> _EXERCISE AIM_:
Please reproduce the data below exactly, from the first line through the line containing "lamda = ln(2) / tau_lamda", and leave every later line out.

○ ○ ○ ○

A mathematical model

Component H1
  values: H1 = 0.05 picomolar
  d(H1)/dtime = -beta_I * H1 + A
Component H2
  values: H2 = 1 picomolar
  d(H2)/dtime = beta_I * H1 - beta_C * H2
Component A
  values: t_on = 1316 minute, t_off = 1792 minute, A_max = 6.51 flux
  A = {A_max * (1 - exp((-lamda) * (time - t_on))) / (1 - exp((-lamda) * (t_off - t_on))) if time < t_off and time >= t_on; A_max * exp((-alpha) * (time - t_off)) if time >= t_off; otherwise 0}
Component model_parameters
  values: tau_I = 2.82 minute, tau_C = 23.67 minute, tau_alpha = 25.92 minute, tau_lamda = 24.04 minute
  beta_I = ln(2) / tau_I
  beta_C = ln(2) / tau_C
  alpha = ln(2) / tau_alpha
  lamda = ln(2) / tau_lamda

This is A mathematical model of diurnal variations in human plasma melatonin levels (CellML model, repository Biosimulant/models).

Publication: PMID 9124558

This CellML model runs in OpenCell to recreate the published results. The units have been checked and they are consistent. The model also runs in COR but due to the time being in minutes and the simulation time being 3000 minutes long the model is not ideal for running in COR.
ABSTRACT: Studies in animals and humans suggest that the diurnal pattern in plasma melatonin levels is due to the hormone's rates of synthesis, circulatory infusion and clearance, circadian control of synthesis onset and offset, environmental lighting conditions, and error in the melatonin immunoassay. A two-dimensional linear differential equation model of the hormone is formulated and is used to analyze plasma melatonin levels in 18 normal healthy male subjects during a constant routine. Recently developed Bayesian statistical procedures are used to incorporate correctly the magnitude of the immunoassay error into the analysis. The estimated parameters [median (range)] were clearance half-life of 23.67 (14.79-59.93) min, synthesis onset time of 2206 (1940-0029), synthesis offset time of 0621 (0246-0817), and maximum N-acetyltransferase activity of 7.17(2.34-17.93) pmol x l(-1) x min(-1). All were in good agreement with values from previous reports. The difference between synthesis offset time and the phase of the core temperature minimum was 1 h 15 min (-4 h 38 min-2 h 43 min). The correlation between synthesis onset and the dim light melatonin onset was 0.93. Our model provides a more physiologically plausible estimate of the melatonin synthesis onset time than that given by the dim light melatonin onset and the first reliable means of estimating the phase of synthesis offset. Our analysis shows that the circadian and pharmacokinetics parameters of melatonin can be reliably estimated from a single model.
The original paper reference is cited below:
A mathematical model of diurnal variations in human plasma melatonin levels, Emery N. Brown, Yong Choe, Theresa L. Shanahan, and Charles A. Czeisler, 1997, American Journal of Physiology; Endocrinology and Metabolism , 272, E506-E516. PubMed ID: 9124558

○ ○ ○ ○

> _EXERCISE SOLUTION_:
A mathematical model

Component H1
  values: H1 = 0.05 picomolar
  d(H1)/dtime = -beta_I * H1 + A
Component H2
  values: H2 = 1 picomolar
  d(H2)/dtime = beta_I * H1 - beta_C * H2
Component A
  values: t_on = 1316 minute, t_off = 1792 minute, A_max = 6.51 flux
  A = {A_max * (1 - exp((-lamda) * (time - t_on))) / (1 - exp((-lamda) * (t_off - t_on))) if time < t_off and time >= t_on; A_max * exp((-alpha) * (time - t_off)) if time >= t_off; otherwise 0}
Component model_parameters
  values: tau_I = 2.82 minute, tau_C = 23.67 minute, tau_alpha = 25.92 minute, tau_lamda = 24.04 minute
  beta_I = ln(2) / tau_I
  beta_C = ln(2) / tau_C
  alpha = ln(2) / tau_alpha
  lamda = ln(2) / tau_lamda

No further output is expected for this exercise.